A deficiency of the link protein Bral2 affects the size of the extracellular space in the thalamus of aged mice.

Bral2 is a link protein stabilizing the binding between lecticans and hyaluronan in perineuronal nets and axonal coats (ACs) in specific brain regions. Using the real-time iontophoretic method and diffusion-weighted magnetic resonance, we determined the extracellular space (ECS) volume fraction (α), tortuosity (λ), and apparent diffusion coefficient of water (ADC_W ) in the thalamic ventral posteromedial nucleus (VPM) and sensorimotor cortex of young adult (3-6 months) and aged (14-20 months) Bral2-deficient (Bral2^-/- ) mice and age-matched wild-type (wt) controls.
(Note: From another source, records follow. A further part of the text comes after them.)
Fructose and mannose metabolism in an organism or community that the file does not name
Subsystem of HOT1A3_carveme_annotations_gapfill_model_SEED_model (wosnat/HOT1A3-model), a genome-scale metabolic model of an organism or community that the file does not name. It holds 5 reactions and 5 genes.
The model file names no subsystems; reactions are grouped by the subsystem or pathway that their identifiers have in BiGG, VMH, KEGG or MetaCyc.

- D-fructose-1-phosphate <-> Glycerone-phosphate + D-Glyceraldehyde in the cytosol_0. D-Fructose 1-phosphate D-glyceraldehyde-3-phosphate-lyase (EC 4.1.2.13), encoded by ACZ81_RS03955.
- L-Fuculose1-phosphate <-> Glycerone-phosphate + L-Lactaldehyde in the cytosol_0. L-Fuculose-1-phosphate lactaldehyde-lyase (EC 4.1.2.17), encoded by ACZ81_RS03225.
- D-mannose-6-phosphate <-> D-Mannose1-phosphate in the cytosol_0. D-Mannose 6-phosphate 1,6-phosphomutase (EC 5.4.2.8), encoded by ACZ81_RS09755 or ACZ81_RS17260.
- GTP + D-Mannose1-phosphate -> PPi + GDP-mannose in the cytosol_0. GTP:alpha-D-mannose-1-phosphate guanylyltransferase (EC 2.7.7.13), encoded by ACZ81_RS07965.
- GDP + D-Mannose1-phosphate -> Phosphate + GDP-mannose in the cytosol_0. GDP:D-mannose-1-phosphate guanylyltransferase (EC 2.7.7.22), encoded by ACZ81_RS07965.

Genes: ACZ81_RS03955, ACZ81_RS07965, ACZ81_RS03225, ACZ81_RS09755, ACZ81_RS17260
One subsystem of AGORA2 Klebsiella pneumoniae subsp pneumoniae ST512 K30BO, a genome-scale metabolic model of Klebsiella pneumoniae subsp pneumoniae ST512 K30BO, version 2.01: 4 reactions and 6 genes.
Reactions are grouped by the subsystem they have in other AGORA2 strains.

- Adenine + 5-Phospho-alpha-D-ribose 1-diphosphate => AMP + Diphosphate in the cytoplasm. Adenine Phosphoribosyltransferase (EC 2.4.2.7, 2.4.2.8), encoded by BN18_RS13375 or WP_002892145.1.
- Guanine + 5-Phospho-alpha-D-ribose 1-diphosphate => GMP + Diphosphate in the cytoplasm. Guanine Phosphoribosyltransferase (EC 2.4.2.22, 2.4.2.7, 2.4.2.8), encoded by BN18_RS09190 or BN18_RS06830.
- Hypoxanthine + 5-Phospho-alpha-D-ribose 1-diphosphate => IMP + Diphosphate in the cytoplasm. Hypoxanthine Phosphoribosyltransferase (Hypoxanthine) (EC 2.4.2.8), encoded by BN18_RS09190.
- 5-Phospho-alpha-D-ribose 1-diphosphate + uracil => Diphosphate + UMP in the cytoplasm. uracil phosphoribosyltransferase (EC 2.4.2.9), encoded by (WP_002913827.1 or BN18_RS01585) and unknown gene.

Genes: BN18_RS13375, WP_002892145.1, BN18_RS09190, BN18_RS06830, WP_002913827.1, BN18_RS01585

Subsystem: Nucleotide salvage pathway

The results were correlated with an analysis of extracellular matrix composition. In the cortex, no changes between wt and Bral2^-/- were detected, either in the young or aged mice. In the VPM of aged but not in young Bral2^-/- mice, we observed a significant decrease in α and ADC_W in comparison with age-matched controls. Bral2 deficiency led to a reduction of both aggrecan- and brevican-associated perineuronal nets and a complete disruption of brevican-based ACs in young as well as aged VPM. Our data suggest that aging is a critical point that reveals the effect of Bral2 deficiency on VPM diffusion. This effect is probably mediated through the enhanced age-related damage of neurons lacking protective ACs, or the exhausting of compensatory mechanisms maintaining unchanged diffusion parameters in young Bral2^-/- animals. A decreased ECS volume in aged Bral2^-/- mice may influence the diffusion of neuroactive substances, and thus extrasynaptic and also indirectly synaptic transmission in this important nucleus of the somatosensory pathway.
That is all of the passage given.